● What you will do
When you reach the line containing "Compartment: cytosol" in the entries below, start writing out each line exactly, and stop after the line containing "Ub-RibC-AXIN1: with adenosine".

● Data excerpts
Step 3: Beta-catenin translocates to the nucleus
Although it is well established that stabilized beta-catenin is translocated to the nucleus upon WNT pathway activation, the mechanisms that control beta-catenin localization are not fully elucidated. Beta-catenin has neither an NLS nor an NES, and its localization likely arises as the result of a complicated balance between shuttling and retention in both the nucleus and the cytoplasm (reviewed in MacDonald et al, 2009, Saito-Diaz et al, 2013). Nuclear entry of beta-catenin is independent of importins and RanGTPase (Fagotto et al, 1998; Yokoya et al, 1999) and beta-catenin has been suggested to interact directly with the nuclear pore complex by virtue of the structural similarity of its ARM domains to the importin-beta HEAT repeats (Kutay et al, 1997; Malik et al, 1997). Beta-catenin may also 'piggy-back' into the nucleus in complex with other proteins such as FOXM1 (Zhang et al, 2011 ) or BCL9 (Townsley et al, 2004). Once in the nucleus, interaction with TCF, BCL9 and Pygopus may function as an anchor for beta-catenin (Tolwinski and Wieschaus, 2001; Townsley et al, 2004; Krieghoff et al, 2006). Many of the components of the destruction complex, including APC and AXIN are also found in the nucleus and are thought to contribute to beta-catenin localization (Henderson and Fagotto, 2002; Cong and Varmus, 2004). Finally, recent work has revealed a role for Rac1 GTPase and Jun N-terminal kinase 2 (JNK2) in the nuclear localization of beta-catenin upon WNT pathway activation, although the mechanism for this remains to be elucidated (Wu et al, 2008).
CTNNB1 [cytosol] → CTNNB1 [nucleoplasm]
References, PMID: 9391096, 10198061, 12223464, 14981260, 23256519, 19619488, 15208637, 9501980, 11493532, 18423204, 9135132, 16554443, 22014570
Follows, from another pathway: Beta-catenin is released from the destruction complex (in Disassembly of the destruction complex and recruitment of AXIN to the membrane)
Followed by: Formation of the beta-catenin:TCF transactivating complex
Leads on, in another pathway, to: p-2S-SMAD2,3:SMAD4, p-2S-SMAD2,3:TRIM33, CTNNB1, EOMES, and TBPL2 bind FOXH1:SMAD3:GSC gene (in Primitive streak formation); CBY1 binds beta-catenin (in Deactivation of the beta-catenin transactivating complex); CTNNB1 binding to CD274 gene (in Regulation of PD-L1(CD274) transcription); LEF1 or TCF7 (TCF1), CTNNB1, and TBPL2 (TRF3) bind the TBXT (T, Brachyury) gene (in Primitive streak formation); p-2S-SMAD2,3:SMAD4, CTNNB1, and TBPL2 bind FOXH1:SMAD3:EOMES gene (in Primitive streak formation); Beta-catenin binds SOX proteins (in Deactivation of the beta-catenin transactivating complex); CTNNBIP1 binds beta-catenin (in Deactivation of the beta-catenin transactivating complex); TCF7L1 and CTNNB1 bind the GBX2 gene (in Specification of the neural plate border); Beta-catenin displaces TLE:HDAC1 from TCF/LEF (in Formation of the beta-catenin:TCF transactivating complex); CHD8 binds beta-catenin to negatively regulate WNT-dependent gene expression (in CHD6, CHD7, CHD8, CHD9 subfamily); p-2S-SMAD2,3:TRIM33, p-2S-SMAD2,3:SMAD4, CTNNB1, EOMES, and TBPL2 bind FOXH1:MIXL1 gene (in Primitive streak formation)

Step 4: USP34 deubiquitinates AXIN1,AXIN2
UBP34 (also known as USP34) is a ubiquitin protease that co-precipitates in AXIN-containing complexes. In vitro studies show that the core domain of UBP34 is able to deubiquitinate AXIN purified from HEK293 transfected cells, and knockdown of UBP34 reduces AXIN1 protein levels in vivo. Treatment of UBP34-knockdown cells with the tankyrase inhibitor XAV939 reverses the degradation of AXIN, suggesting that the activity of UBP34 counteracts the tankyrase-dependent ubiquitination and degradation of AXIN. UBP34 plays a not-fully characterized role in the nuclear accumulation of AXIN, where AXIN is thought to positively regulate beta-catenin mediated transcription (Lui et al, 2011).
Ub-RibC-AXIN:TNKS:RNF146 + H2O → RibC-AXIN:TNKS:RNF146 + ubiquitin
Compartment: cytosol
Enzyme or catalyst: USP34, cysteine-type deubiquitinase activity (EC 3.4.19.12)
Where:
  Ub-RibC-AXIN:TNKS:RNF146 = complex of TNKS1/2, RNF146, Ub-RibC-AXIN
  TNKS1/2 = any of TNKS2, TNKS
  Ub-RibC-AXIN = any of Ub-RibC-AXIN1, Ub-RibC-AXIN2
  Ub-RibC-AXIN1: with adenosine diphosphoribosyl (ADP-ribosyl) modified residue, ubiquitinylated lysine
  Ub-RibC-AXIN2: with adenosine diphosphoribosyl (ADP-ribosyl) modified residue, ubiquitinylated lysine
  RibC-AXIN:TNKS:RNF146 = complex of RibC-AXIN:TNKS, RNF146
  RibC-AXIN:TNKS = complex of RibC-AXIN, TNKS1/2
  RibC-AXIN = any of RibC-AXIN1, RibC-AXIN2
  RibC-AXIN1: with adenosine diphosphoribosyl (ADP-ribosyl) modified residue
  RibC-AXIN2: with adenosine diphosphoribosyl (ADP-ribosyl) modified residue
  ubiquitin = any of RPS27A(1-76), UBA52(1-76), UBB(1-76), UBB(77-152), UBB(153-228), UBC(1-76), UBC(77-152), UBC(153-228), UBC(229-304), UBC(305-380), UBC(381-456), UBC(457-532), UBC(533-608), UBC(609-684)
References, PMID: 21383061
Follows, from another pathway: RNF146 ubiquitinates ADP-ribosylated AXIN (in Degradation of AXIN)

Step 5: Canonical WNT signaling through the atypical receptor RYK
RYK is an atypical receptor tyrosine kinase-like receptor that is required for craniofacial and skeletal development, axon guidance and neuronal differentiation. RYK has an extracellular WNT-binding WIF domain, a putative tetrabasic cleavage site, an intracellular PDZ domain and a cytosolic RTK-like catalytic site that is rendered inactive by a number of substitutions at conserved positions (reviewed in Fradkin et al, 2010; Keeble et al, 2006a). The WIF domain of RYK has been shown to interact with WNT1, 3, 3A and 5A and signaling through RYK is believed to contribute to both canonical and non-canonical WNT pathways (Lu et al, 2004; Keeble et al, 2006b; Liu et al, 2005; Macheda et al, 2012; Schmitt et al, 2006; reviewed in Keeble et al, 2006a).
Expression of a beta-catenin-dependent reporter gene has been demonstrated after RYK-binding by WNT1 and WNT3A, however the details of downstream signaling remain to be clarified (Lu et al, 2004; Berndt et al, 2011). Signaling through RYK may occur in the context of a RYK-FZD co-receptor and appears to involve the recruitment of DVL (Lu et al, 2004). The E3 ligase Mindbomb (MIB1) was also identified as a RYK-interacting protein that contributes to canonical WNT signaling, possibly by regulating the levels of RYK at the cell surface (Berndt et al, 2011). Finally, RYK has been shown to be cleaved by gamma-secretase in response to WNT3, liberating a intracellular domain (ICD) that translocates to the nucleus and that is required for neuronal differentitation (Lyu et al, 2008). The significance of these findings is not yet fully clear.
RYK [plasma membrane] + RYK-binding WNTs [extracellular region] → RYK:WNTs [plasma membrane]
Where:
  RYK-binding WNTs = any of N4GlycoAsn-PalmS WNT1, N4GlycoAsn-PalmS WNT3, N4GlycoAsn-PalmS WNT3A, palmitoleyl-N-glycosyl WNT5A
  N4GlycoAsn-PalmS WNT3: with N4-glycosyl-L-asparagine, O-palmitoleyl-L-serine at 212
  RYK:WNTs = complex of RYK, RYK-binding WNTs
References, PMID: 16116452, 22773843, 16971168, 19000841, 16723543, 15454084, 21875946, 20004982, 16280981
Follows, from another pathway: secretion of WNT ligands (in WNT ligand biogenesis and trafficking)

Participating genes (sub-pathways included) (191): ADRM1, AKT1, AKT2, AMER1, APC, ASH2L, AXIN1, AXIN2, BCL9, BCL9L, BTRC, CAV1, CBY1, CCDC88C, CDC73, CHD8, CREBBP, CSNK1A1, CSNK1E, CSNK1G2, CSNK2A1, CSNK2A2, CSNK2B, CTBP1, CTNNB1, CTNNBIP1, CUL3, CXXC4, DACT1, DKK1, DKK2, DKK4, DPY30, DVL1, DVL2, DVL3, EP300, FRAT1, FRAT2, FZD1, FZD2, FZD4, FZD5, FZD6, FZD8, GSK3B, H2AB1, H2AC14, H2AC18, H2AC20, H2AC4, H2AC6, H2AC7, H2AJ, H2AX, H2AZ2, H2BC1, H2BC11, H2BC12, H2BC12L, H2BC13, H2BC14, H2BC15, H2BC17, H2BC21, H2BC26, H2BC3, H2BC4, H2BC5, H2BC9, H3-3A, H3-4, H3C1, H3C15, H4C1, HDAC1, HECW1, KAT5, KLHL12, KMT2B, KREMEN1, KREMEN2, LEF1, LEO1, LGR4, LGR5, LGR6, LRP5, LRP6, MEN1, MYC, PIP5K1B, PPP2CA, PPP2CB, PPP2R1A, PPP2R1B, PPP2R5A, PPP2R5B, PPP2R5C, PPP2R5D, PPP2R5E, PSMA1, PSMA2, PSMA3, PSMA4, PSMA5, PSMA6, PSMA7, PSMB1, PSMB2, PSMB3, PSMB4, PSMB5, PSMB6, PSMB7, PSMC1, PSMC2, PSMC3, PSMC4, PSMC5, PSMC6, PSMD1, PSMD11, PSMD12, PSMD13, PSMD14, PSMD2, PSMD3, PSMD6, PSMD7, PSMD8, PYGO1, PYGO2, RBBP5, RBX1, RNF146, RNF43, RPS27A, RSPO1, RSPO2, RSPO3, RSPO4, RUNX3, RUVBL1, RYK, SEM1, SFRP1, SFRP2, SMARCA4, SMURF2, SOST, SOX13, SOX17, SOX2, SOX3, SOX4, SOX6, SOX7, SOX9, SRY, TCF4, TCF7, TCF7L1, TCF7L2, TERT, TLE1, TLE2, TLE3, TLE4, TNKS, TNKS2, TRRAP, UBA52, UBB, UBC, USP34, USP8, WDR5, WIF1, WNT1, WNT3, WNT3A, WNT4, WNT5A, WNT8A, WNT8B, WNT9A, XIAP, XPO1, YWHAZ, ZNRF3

...

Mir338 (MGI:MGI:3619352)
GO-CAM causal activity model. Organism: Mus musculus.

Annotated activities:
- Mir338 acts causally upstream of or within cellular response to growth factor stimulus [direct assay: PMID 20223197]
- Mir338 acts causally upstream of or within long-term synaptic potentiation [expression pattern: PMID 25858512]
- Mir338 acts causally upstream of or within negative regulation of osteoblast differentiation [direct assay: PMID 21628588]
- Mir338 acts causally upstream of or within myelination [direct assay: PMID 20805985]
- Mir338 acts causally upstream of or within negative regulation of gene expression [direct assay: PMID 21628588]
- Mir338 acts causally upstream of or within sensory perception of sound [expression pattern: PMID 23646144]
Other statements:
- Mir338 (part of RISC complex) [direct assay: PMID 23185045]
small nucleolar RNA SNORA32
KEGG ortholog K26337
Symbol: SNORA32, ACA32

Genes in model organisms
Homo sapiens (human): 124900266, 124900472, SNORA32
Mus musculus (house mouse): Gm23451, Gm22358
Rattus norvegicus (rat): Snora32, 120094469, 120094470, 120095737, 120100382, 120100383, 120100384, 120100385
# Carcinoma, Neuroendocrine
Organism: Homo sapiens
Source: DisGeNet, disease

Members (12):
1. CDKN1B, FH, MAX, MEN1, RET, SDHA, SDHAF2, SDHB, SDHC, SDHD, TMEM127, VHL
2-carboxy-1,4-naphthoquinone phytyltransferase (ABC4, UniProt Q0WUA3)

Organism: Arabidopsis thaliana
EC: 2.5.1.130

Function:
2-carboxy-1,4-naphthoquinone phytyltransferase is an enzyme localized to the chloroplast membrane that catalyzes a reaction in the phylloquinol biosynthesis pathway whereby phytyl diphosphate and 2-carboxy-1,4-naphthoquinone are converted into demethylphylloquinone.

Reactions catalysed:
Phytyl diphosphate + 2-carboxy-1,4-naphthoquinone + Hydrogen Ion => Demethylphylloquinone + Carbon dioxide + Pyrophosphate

● Task answer
Compartment: cytosol
Enzyme or catalyst: USP34, cysteine-type deubiquitinase activity (EC 3.4.19.12)
Where:
  Ub-RibC-AXIN:TNKS:RNF146 = complex of TNKS1/2, RNF146, Ub-RibC-AXIN
  TNKS1/2 = any of TNKS2, TNKS
  Ub-RibC-AXIN = any of Ub-RibC-AXIN1, Ub-RibC-AXIN2
  Ub-RibC-AXIN1: with adenosine diphosphoribosyl (ADP-ribosyl) modified residue, ubiquitinylated lysine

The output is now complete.